Ahora, les aviso: voy a cambiar el tema radicalmente. Ya he hablado de Cristóbal Guerra en este blog y he dicho que es el comentarista más desesperante que existe sobre la derretida faz de la Tierra. Sus insistentes metáforas e innecesarias muestras de fino lenguaje convierten el juego de fútbol más pendejo en una especie de obra de teatro shakesperiana que saca de sus casillas a cualquiera. Para él no hay jugadores disputando un partido de fútbol, no, para él hay aguerridos soldados del ejército napoleónico librando una batalla monumental, sin tregua, en medio de un mundo ensombrecido por la confusión que vive bajo el reinado del temor. Sus ojos no ven a Oliver Khan defendiendo la portería alemana, que va, el observa a una feroz piraña protegiéndose del ataque de algún caimán, delfín de agua dulce, pirarucu, arapaima o cualquier otro depredador de las turbias aguas de algún bosque inundado de la Amazonia. Da igual, sus comentarios siempre distraen y cuando finalmente termina de recitar su aburrido discurso, ya la jugada terminó y todos están en otra cosa. El tipo es una desgracia.

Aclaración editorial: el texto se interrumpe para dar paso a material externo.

Source: Rummagene, which extracts columns of genes from supplementary tables. Genes are given as human symbols even where the study used another organism, and not in the table's order.

Genes (14): CDH11 CDH20 CDH4 CDH6 CDH7 CDH8 PCDH1 PCDH10 PCDH11X PCDH17 PCDH18 PCDH7 PCDH8 PCDH9
Column: 1471-2202-10-153.nxml--Unnamed_0; 1471-2202-10-153.nxml--Cadherin
Caption: as described by Krishna et al. [42]. The complementary DNA fragments of 1.1 to **3**  Size and accession number of the cadherin fragments used for in situ hybridizationCDH4CDH6CDH7CDH8CDH11CDH14CDH20PCDH1PCDH7PCDH8PCDH9PCDH10PCDH11PCDH17PCDH18

Paper: PMC2811116
Genes (364): TTC32, CD47, SLC16A3, LCE3A, PDPN, ID4, VCAM1, DEFB103B, LCE6A, ZBTB16, RBP5, FCGR2A, LYPD1, S1PR4, TMEM176B, ANXA9, NR1D1, SPRR1A, HLA-DRA, TNC, TPPP, BCL3, CLEC2A, KPRP, SPIB, MS4A6A, EXPH5, TIFAB, SERPINB4, ARHGDIB, SAPCD1, HS3ST6, RORA, PRSS53, KLRB1, SPRR2G, PNPLA3, GNLY, YOD1, KRT16, S100A12, SERPINB3, TSPAN8, IRF8, PSORS1C2, IL32, HDAC5, CD53, ASPRV1, MEI1, IL27RA, CXCL9, ARG1, LYN, IL7R, ADAMTS8, CXCL2, SERPINB1, LCK, TNFRSF6B, AKR1B15, CD5, TCN1, PPP1R14C, CD83, S100A8, CLEC4G, UPP1, HPR, IL1B, LY6G6C, PREX1, RHOH, STEAP4, C1orf116, ALOX5AP, IGFL3, C2CD4B, CHI3L2, CH25H, DNASE1L3, PTPN21, CCL5, MFSD2A, SASH3, H3C15, LCE5A, MT1B, AKR1B10, GPR183, GPR65, STEAP1B, BATF, HLA-DQA1, CD2, LILRB1, RNASE6, LCE3D, LTF, KLK11, UBD, MRC1, CCL20, SLURP1, TYMS, COTL1, LILRB2, CYRIA, STEAP1, C14orf132, CCL13, IL37, LGALSL, LCE3E, GPR171, SPRR1B, DEFB4A, IL2RG, BTC, HLF, CDHR1, NKG7, CYBA, MS4A4A, S100A2, CXCL1, CD163, KRT2, TCL1A, HP, C19orf33, SAA2, KRT23, CCR1, TBC1D10C, TSC22D3, ISG15, PIP, KRT6A, BIRC3, LCE1A, SERPINA1, CCL8, CFB, GZMK, HSPB3, IL13, WFDC12, SIK1, MMP1, RAC2, HAPLN3, HLA-DRB5, ITGAL, CLDN23, CCL18, LCP1, AADACL2, PVRIG, ARPC1B, PNP, C5orf46, MT2A, KRT6C, CD96, FCGR2C, LCE4A, CST7, HES5, SH2D2A, GRAMD1C, GPC2, IL4I1, KRT31, RELB, BMP7, CD1B, CD40LG, PTPRC, S100A9, CCL17, IRF1, ICAM1, PLA2G2A, SPRR2A, STING1, KLHDC7B, LRG1, CLEC4A, VAV1, FGR, SLAMF1, PHYHIP, EEF2K, IDO1, RGS16, LCE2D, PTPRCAP, PLAC8, PCLAF, BID, ELMOD1, NR4A3, RGS1, CACNA1H, SLC6A14, HCST, S100A7, HSD11B2, PIM2, SLAMF8, TRAT1, GZMB, SCEL, LCE1C, HSPA8, GBP5, LCN2, LIN7B, GJB2, SPINK1, CCL2, ATP12A, SIT1, MMP9, PTX3, CD48, CLDN1, FLG2, C3, TPPP3, ITK, IL21R, CHP2, EPOP, FYB1, TUFT1, CLEC10A, TMPRSS11F, SERPINB7, SERPINA3, CCL4L2, TIMP1, SELP, CRABP1, GJB4, IL10RA, LGI3, LIPA, GZMA, SELE, CRCT1, OASL, COL6A6, LCE2C, ADAM8, CD74, GMFG, CXCR4, AHNAK, C1orf162, SLA, LAPTM5, CCR5, CCL21, JAK3, CLCA4, SDF2L1, F3, SERPINB9, RGL4, EBI3, SOD2, MMP12, CD69, CCR7, ALKAL2, LCE1E, LCE3B, CCL19, SPP1, CD3D, FAM25A, HLA-DPB1, SPRR2F, PI3, KCTD4, LCE2B, CLC, KRT77, MAL2, NNMT, HCLS1, APOBEC3A, SLAMF7, PAPSS2, KLK6, FCN1, JAML, LNX1, CKS2, PLEK, PLAUR, LCE1B, FDCSP, IFI30, COL4A4, LTB, NFKBIE, CD6, TRAF3IP3, KRTAP19-1, TMPRSS4, SELL, THY1, RASAL3, IL6, CD27, SPRR2E, IL20RA, HLA-DPA1, EPPK1, PER1, AZGP1, CD52, ICOS, HBEGF, LILRB3, UCP2, CYTIP, ARHGAP9, LCE2A, LAMP3, CYBB, KPLCE, RGS18, CD3G, NLRC4, P2RY8, FLG, FPR1, S100A7A, COL6A5, KRT75, C16orf54, TK1, SPRR2D, SFTPC, SERPINA12, KLK5, FPR3, BATF3, SOCS3, APOBEC3B, BIRC5, CORO1A, SPRR2B, DCT, CCL3, SAMSN1, FCGR3A, SRGN, PTPN7, CCL23
Column: ALL-76-804-s002.xlsx-Suppl_Table_8-Unnamed_7
Caption: hours after nickel exposure. Differential gene expression analysis revealed 1554 (784 up/770 down; Table **S1**)  Table S1‐S8  Click here for additional data file

Paper: PMC7984291
Column: 12864_2016_3077_MOESM2_ESM.xlsx-Sheet_S5-Unnamed_109
Genes (819): AATF, ABRA, ABT1, ADAM8, ADD1, ADNP2, AEBP1, AFF4, AHR, AHRR, AKNA, AKT1, ALK, ALX3, ALX4, AMH, ANXA3, APBB1, APEX1, ARHGEF2, ARID3A, ARID4A, ARID5A, ARID5B, ARNT2, ARRB1, ASH1L, ASPSCR1, ATF1, ATF4, ATF6, ATMIN, ATOH8, BACH1, BACH2, BARHL1, BARHL2, BARX1, BARX2, BAZ1B, BAZ2A, BCL11B, BCL3, BCL6, BCLAF1, BCOR, BHLHE41, BMAL1, BMP7, BMPR1A, BNC2, BPTF, BRD3, BRF2, BTAF1, CACTIN, CAMK1, CAMK1D, CAMK1G, CAMK2A, CAMTA2, CARD11, CASZ1, CAVIN1, CBX5, CC2D1B, CCND1, CCND2, CCND3, CD19, CD40, CDCA4, CDCA7L, CDH1, CDK3, CDK5, CDK7, CDK9, CDYL, CEBPB, CEBPD, CEBPG, CERS2, CERS3, CERS4, CERS6, CFAP20, CFLAR, CHD4, CIRSR, CITED2, CLOCK, CMIP, CMKLR1, CNOT8, CREB3, CREB3L1, CREB3L2, CREB3L4, CREB5, CREBBP, CREBRF, CREM, CRTC3, CRY1, CSRNP1, CTBP1, CTCF, CTDP1, CTNNB1, CUX1, CYLD, DAB2IP, DAP, DBP, DBX1, DCSTAMP, DDX3X, DEAF1, DEDD2, DGKQ, DHX9, DLX2, DLX4, DMAP1, DMBX1, DMRTA2, DMRTB1, DMTF1, DOT1L, DPF1, DYNC2I1, DYRK2, E2F3, E2F5, EBF2, EBF3, EBF4, EEF1A1, EGR1, EGR2, EGR3, EGR4, ELF2, ELF4, ELK3, ELK4, ELOA, EMX1, EMX2, EN1, EN2, ENC1, ENO1, EP300, ESR1, ESR2, ESRRA, ESRRB, ETHE1, ETS1, ETS2, ETV2, ETV3, ETV4, ETV6, EVX1, EVX2, FER, FEV, FLNA, FOS, FOSB, FOSL2, FOXA1, FOXA3, FOXB1, FOXB2, FOXC1, FOXD1, FOXD2, FOXD3, FOXE1, FOXF1, FOXF2, FOXG1, FOXJ1, FOXJ2, FOXK1, FOXK2, FOXL1, FOXN2, FOXN3, FOXO1, FOXO3, FOXO4, FOXO6, FOXP1, FOXP2, FOXP4, FOXQ1, FOXS1, FZD2, GAS6, GAS7, GATA2, GATA3, GATA4, GATA6, GATAD2A, GBX1, GBX2, GCFC2, GFI1, GLI1, GLI2, GLI3, GLI4, GLIS2, GLIS3, GPBP1, GPX3, GREM1, GRHL2, GRHL3, GSX2, GTF2A1, GTF2H1, GTF2H5, GTF2I, GTF2IRD1, GTF3C1, HAND2, HCFC1, HDAC5, HDAC7, HES1, HES2, HES3, HES4, HES6, HES7, HEY1, HEY2, HIC1, HIF3A, HINFP, HIVEP1, HIVEP2, HIVEP3, HMGA1, HMGA2, HMGB1, HMOX1, HMX1, HMX2, HNF1A, HNF1B, HNF4A, HNRNPD, HNRNPK, HOPX, HOXA1, HOXA11, HOXA2, HOXA6, HOXB2, HOXB4, HOXB7, HOXB9, HOXC11, HOXC12, HOXC4, HOXC9, HOXD1, HOXD11, HOXD3, HOXD4, HRAS, HSF1, HSF4, HTT, ID1, ID2, ID3, IKBKB, IKZF4, IL16, IL6, INSM1, IRAK2, IRAK3, IRF1, IRF4, IRF7, IRF8, IRF9, IRX1, IRX2, IRX3, IRX4, IRX5, IRX6, ISL2, IVNS1ABP, IWS1, JAZF1, JDP2, JUN, JUNB, JUND, KAT2B, KAT5, KAT6A, KAT6B, KCTD1, KCTD15, KDM3A, KDM4A, KDM5B, KIF7, KIRREL1, KIT, KLF10, KLF11, KLF13, KLF15, KLF16, KLF2, KLF4, KLF5, KLF6, KLF9, KRAS, L3MBTL1, L3MBTL4, LBX1, LBX2, LCOR, LDB1, LEF1, LHX1, LHX2, LHX3, LHX4, LHX5, LHX6, LITAF, LMO2, LMO4, LMX1A, LMX1B, LRP8, LZTFL1, LZTS1, MACROH2A1, MAF, MAFA, MAFB, MAFF, MAFG, MAFK, MAMSTR, MAP3K10, MAPK11, MAPK8, MAVS, MAX, MAZ, MDFI, MECOM, MED13, MED24, MEF2C, MEF2D, MEIS1, MEIS2, MET, MGA, MIXL1, MKX, MLLT10, MLX, MLXIPL, MMP14, MNAT1, MNT, MNX1, MORF4L2, MRPL36, MRTFA, MSC, MSRB2, MSX1, MSX2, MTA1, MTA3, MTDH, MXI1, MYB, MYBBP1A, MYC, MYCN, MYNN, MYT1, MZF1, NAA15, NAAA, NAB1, NAB2, NACC2, NCOA1, NCOA6, NEUROG2, NF1, NFAT5, NFATC1, NFATC2, NFATC4, NFE2L3, NFIA, NFIB, NFIC, NFIL3, NFIX, NFKB1, NFKB2, NFKBIA, NFKBID, NFYA, NFYB, NHLH2, NKX2-2, NKX2-3, NKX2-4, NKX3-1, NKX3-2, NKX6-2, NKX6-3, NOCT, NOD2, NOTCH1, NPAS2, NR1D1, NR1H2, NR1H4, NR2C1, NR2C2, NR2E1, NR2F1, NR2F2, NR2F6, NR3C1, NR4A1, NR4A2, NR4A3, NR5A1, NR6A1, NRF1, NTHL1, NTRK1, OCA2, OLIG1, OLIG2, ONECUT1, ONECUT2, ONECUT3, OPTN, ORAI1, OSR1, OTP, OTULIN, OTX1, OTX2, PARP1, PAX2, PAX3, PAX5, PAX6, PAX7, PAX9, PBX3, PBX4, PCBD1, PDGFC, PDLIM1, PELP1, PER1, PGR, PHB1, PHC2, PHF1, PHF20, PHOX2A, PHTF2, PIAS1, PIAS4, PIM1, PITX1, PITX2, PKNOX1, PKNOX2, PMF1, PML, POGZ, POLR1G, POLR2H, POLR2I, POU2F1, POU3F1, POU3F2, POU3F3, POU4F1, POU4F2, POU6F1, PPARA, PPARGC1A, PPARGC1B, PPP1R13L, PRCC, PRDM1, PRDM2, PRDM4, PRKCA, PRKCD, PRKCE, PRKD1, PRKD2, PRMT2, PRNP, PROX1, PRRX1, PRRX2, PSMA7, PSMD9, PTCH1, PTEN, PTF1A, PTGIS, PTTG1, PTTG1IP, PUF60, PURA, PUS1, PYDC1, RAB23, RAD23B, RARA, RARG, RASSF1, RAX, RB1, RB1CC1, RBFOX2, RBPJ, RCAN1, RCOR1, RCOR2, RELA, RELB, RELT, RERE, REST, RFX1, RFX4, RGCC, RIPK1, RIPK4, RNF4, RORB, RPS6KA1, RPS6KA4, RPTOR, RREB1, RUNX3, RXRA, SALL3, SATB2, SCARF1, SCGB3A1, SCRT1, SDCBP, SEBOX, SF1, SFRP5, SGK1, SHH, SIAH1, SIK1, SIM1, SIM2, SIN3A, SIRT1, SIRT6, SIX1, SIX2, SIX3, SIX5, SKI, SKOR1, SLC2A4RG, SMAD2, SMAD3, SMAD6, SMAD7, SMARCA4, SMARCA5, SMARCB1, SNAI1, SNAI3, SOST, SOX1, SOX10, SOX11, SOX12, SOX13, SOX17, SOX2, SOX21, SOX4, SOX8, SOX9, SP100, SP3, SP4, SP8, SPIB, SRA1, SRCAP, SREBF1, SREBF2, SRF, ST18, STAT3, STAT4, STAT5A, STAT5B, STAT6, STON1, SUB1, SUMO1, SUPT4H1, TACC1, TADA2A, TAF12, TAF13, TAF2, TAF4, TAF5L, TAF6L, TAF9, TAL1, TARDBP, TBK1, TBL1X, TBX1, TBX15, TBX18, TBX20, TBX3, TBX4, TBX5, TBX6, TCF19, TCF20, TCF23, TCF25, TCF3, TCF7, TCF7L1, TCF7L2, TCFL5, TEAD1, TEAD2, TEAD3, TEAD4, TEF, TFAP2A, TFAP2B, TFAP2C, TFAP2D, TFAP2E, TFAP4, TFCP2L1, TFE3, TFEB, TGFB1, TGFBR3, TGIF1, TGIF2LX, THAP11, THBS1, THRB, TICAM1, TLE1, TLE4, TLR9, TLX1, TLX3, TNFAIP3, TNFRSF11A, TNFRSF4, TNFSF18, TNIP2, TONSL, TP73, TRAF1, TRAF2, TRAF3, TRERF1, TRIB1, TRIB2, TRIM13, TRIM14, TRIM25, TRIM26, TRIM28, TRIM32, TRIM62, TRIM8, TRRAP, TSC22D1, TSC22D2, TSC22D3, TSC22D4, TSHZ1, TSHZ3, TTC8, TULP4, TUT4, TWIST1, TWIST2, UBC, UBE2I, UBP1, UBTF, UNCX, URI1, USF1, USF2, VAX1, VDR, VEGFA, VEZF1, WDR11, WNT1, WNT3A, WNT5A, WWOX, WWP2, WWTR1, XRCC6, YAF2, YAP1, YBX1, YWHAZ, YY1, ZBTB16, ZBTB17, ZBTB25, ZBTB35, ZBTB38, ZBTB48, ZC3H12A, ZEB2, ZFAT, ZFHX3, ZFP3, ZFP36L1, ZFP36L2, ZFP42, ZFP82, ZFP90, ZFPM1, ZGPAT, ZHX2, ZHX3, ZIC2, ZKSCAN5, ZMYM2, ZMYND8, ZNF135, ZNF2, ZNF205, ZNF217, ZNF225, ZNF23, ZNF24, ZNF263, ZNF274, ZNF280B, ZNF287, ZNF311, ZNF367, ZNF384, ZNF397, ZNF398, ZNF423, ZNF436, ZNF438, ZNF444, ZNF446, ZNF461, ZNF496, ZNF518B, ZNF521, ZNF605, ZNF639, ZNF665, ZNF668, ZNF7, ZNF835, ZNF836, ZNF92, ZSCAN18, ZSCAN22, ZSCAN30, ZSCAN5C, ZXDC

Column: 12864_2016_3077_MOESM2_ESM.xlsx-Sheet_S5-Unnamed_110
Genes (528): ABRA, ABT1, ADAM8, ADNP, ADNP2, AHCTF1, AHR, AHRR, AIM2, AKNA, AKT1, ANKRD42, APBB1, APEX1, ARHGEF2, ARID3A, ARID5A, ARID5B, ARRB1, ARRB2, ASCL2, ASH1L, ASPSCR1, ATF1, ATF3, ATF4, ATF7IP, ATG7, ATOH8, BACH1, BARX1, BATF3, BAZ2A, BCL10, BCL3, BCL6, BCOR, BHLHE22, BHLHE40, BHLHE41, BRD3, BTG2, CAMTA2, CARD8, CASZ1, CBFA2T3, CBL, CCND2, CCND3, CD19, CD40, CDCA4, CDK5, CDK9, CDYL, CEBPB, CEBPD, CERS2, CERS4, CFLAR, CHD4, CIITA, CITED2, CITED4, CMIP, CMKLR1, CNOT7, CREB1, CREB3L1, CREB3L2, CREB3L4, CREB5, CREBBP, CREBRF, CREG1, CREM, CRTC1, CRY1, CRY2, CSRNP1, CTBP1, CTDP1, CTNNB1, CUX1, CUX2, CYLD, DAP, DBP, DCSTAMP, DDX3X, DEAF1, DEDD2, DLX1, DLX2, DLX4, E2F3, EBF1, ECSIT, EEF1A1, EGLN1, EGR1, EGR3, ELF2, ELF4, ELK3, ELOA, ENO1, ERCC1, ERCC4, ERG, ESRRA, ETS1, ETS2, ETV1, ETV2, ETV3, ETV4, ETV6, EYA3, FER, FIZ1, FLNA, FOS, FOSB, FOSL2, FOXA2, FOXC1, FOXD3, FOXD4, FOXJ1, FOXJ2, FOXK2, FOXL2, FOXN2, FOXN3, FOXO1, FOXO3, FOXP1, FOXP4, FZD1, GABPB1, GATA2, GATAD2A, GFI1, GLI4, GLIS2, GLIS3, GPBP1, GPBP1L1, GREM1, GTF2A1, GTF2E2, GTF2H1, GTF2H5, GTF2IRD1, GTF3A, HAND2, HCFC1, HCK, HCLS1, HDAC4, HDAC7, HES1, HES4, HEY1, HEY2, HHEX, HIC1, HIF1A, HIPK1, HIPK2, HIVEP1, HIVEP2, HIVEP3, HLX, HMGA1, HMGB2, HMOX1, HMX1, HNRNPD, HNRNPK, HOXA11, HOXA7, HOXB5, HOXD8, HSF4, HTT, ICAM1, ID2, ID3, IFI16, IKBKB, IKZF1, IL1B, IL6, INSM1, IRAG1, IRAK3, IRF1, IRF2, IRF4, IRF5, IRF7, IRF8, IRF9, ISL2, IVNS1ABP, JAZF1, JMY, JUN, JUNB, JUND, JUP, KAT2B, KAT5, KAT6A, KAT6B, KAT8, KDM5B, KLF10, KLF11, KLF13, KLF15, KLF16, KLF2, KLF3, KLF4, KLF6, KLF7, KLF9, LCOR, LDB1, LHX4, LIF, LITAF, LMO2, LMO4, LZTR1, MAF, MAFB, MAFF, MAFG, MAFK, MALT1, MAMSTR, MAP3K10, MAPK11, MAPK7, MAPK9, MAPKAPK3, MAZ, MBD1, MECOM, MED13, MED24, MEF2A, MEF2C, MEF2D, MEIS1, MESP2, MET, METTL21A, MITF, MNT, MRPL36, MSL3, MTA1, MTDH, MTF2, MXI1, MYB, MYC, MYD88, MYNN, MZF1, NAA15, NAB2, NACC2, NBN, NCOA6, NEUROD1, NFAM1, NFAT5, NFATC1, NFATC2, NFATC3, NFE2L3, NFIA, NFIC, NFIL3, NFIX, NFKB1, NFKB2, NFKBIA, NFKBIZ, NFX1, NHLH2, NKX2-6, NKX6-3, NLRC5, NLRP12, NLRP3, NOCT, NOD1, NOD2, NOTCH1, NOTCH2, NPAS1, NPAS2, NR1D1, NR1H2, NR2C1, NR3C1, NR4A2, NR4A3, NR6A1, NTRK1, OLIG1, OLIG2, ONECUT1, ORAI1, OSR1, PARD6A, PARP10, PATZ1, PAX3, PAX5, PBX3, PDGFC, PEG3, PELI1, PER1, PER2, PFDN1, PHC2, PHF20, PIM1, PKNOX1, PLAGL1, PLPP3, PMF1, POGZ, POLR2E, POU2F1, POU2F2, POU3F3, PPARD, PPARG, PPARGC1B, PPP1R13L, PRCC, PRDM1, PRDM14, PRKAA1, PRKCB, PRKCD, PRKCE, PRKD2, PRMT2, PRNP, PSMA6, PTTG1, RARA, RARG, RASSF1, RBBP8, RBPJ, RCOR1, REL, RELB, RELT, RFX1, RFX3, RGCC, RIPK1, RIPK2, RNF4, RPS6KA1, RPS6KA4, RPS6KA5, RPTOR, RREB1, RUNX3, RXRA, S100A9, SALL4, SATB2, SCARF1, SCRT2, SGK1, SIAH1, SIGIRR, SIK1, SIN3A, SIRT1, SIX2, SIX5, SKOR1, SLC2A4RG, SMAD2, SMAD3, SMAD4, SMAD7, SMARCD3, SNAI1, SNAI3, SNAPC2, SORT1, SOST, SOX4, SOX6, SP1, SP100, SP140, SP3, SPEN, SPI1, SPOP, SPOPL, SRCAP, SREBF1, STAT3, STAT4, STAT6, STK4, SUB1, SUPT3H, SUPT4H1, TACC1, TADA2B, TAF12, TAF1B, TAF4B, TAF6L, TAF9B, TAL1, TBK1, TBL1X, TCF20, TCF25, TCF7L1, TCF7L2, TEAD3, TEF, TFAP4, TFB1M, TFEB, TFEC, TGIF1, THBS1, TLE4, TLR2, TLR4, TNFAIP3, TNFSF13B, TONSL, TRAF1, TRAF2, TRAF3, TRERF1, TRIB1, TRIM13, TRIM14, TRIM22, TRIM25, TRIM27, TRIM32, TRIM8, TRPS1, TSC22D2, TSHZ1, TSHZ3, TXN, UBB, UBC, UBE2I, UBE2V1, UBTF, USF2, USP7, VAV1, VDR, VEGFA, VENTX, VEZF1, WNT1, WNT2, WNT5A, XBP1, XPO1, YEATS4, YWHAZ, YY1, ZBTB16, ZBTB25, ZBTB48, ZC3H12A, ZEB2, ZFP36L1, ZFP36L2, ZFPM1, ZHX2, ZIC2, ZKSCAN4, ZKSCAN5, ZMYM2, ZMYND8, ZNF133, ZNF217, ZNF219, ZNF250, ZNF263, ZNF267, ZNF274, ZNF281, ZNF302, ZNF367, ZNF398, ZNF438, ZNF467, ZNF496, ZNF518B, ZNF665, ZNF668, ZNF696, ZNF789, ZSCAN22, ZXDC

Pues bien, hago esta nueva mención porque aparentemente Cristóbal Guerra no se ha conformado con arruinar todos y cada uno de los partidos de fútbol en los que ha participado como narrador, sino que además parece haber dado origen a una especie de secta que aprendió a imitar su irritante oratoria. Aparentemente, los miembros de este extraño grupo de individuos son muy variados, pero se ha descubierto que al menos uno de ellos navega en internet buscando oportunidades que le permitan hacer gala de un extraordinario repertorio de metáforas y refinadas palabras. Para respaldar esta teoría, el autor me ha pasado el link de una página de relaciones interpersonales, tipo hi5 o facebook, en la que hay fotos de una linda chica caraqueña y justo debajo, en la parte de los comentarios, la prueba contundente de que existe al menos un discípulo de Cristóbal Guerra:


¿El volátil aletear del colibrí? ¿El ágil desplazamiento del delfín?. Qué coño pasó en ese comentario, no tengo idea. Si a mí me ladilla ver un juego de fútbol con un tipo diciendo necedades, puedo imaginarme la reacción de la chica que tuvo que lidiar con este fanático de Animal Planet en su página de comentarios. Y me lo puedo imaginar porque también me mandaron un jpg con la respuesta:


Así que preste atención Sr. Guerra: somos gente común y corriente, así que no es necesario narrar los partidos de fútbol -mucho menos si son los del mundial- utilizando palabras rebuscadas. Sea usted mismo, sin importar nada más porque eso es tan importante como vivir. ¿Para qué fingir ser alguien más? Saludos Cristóbal y de nuevo, gracias.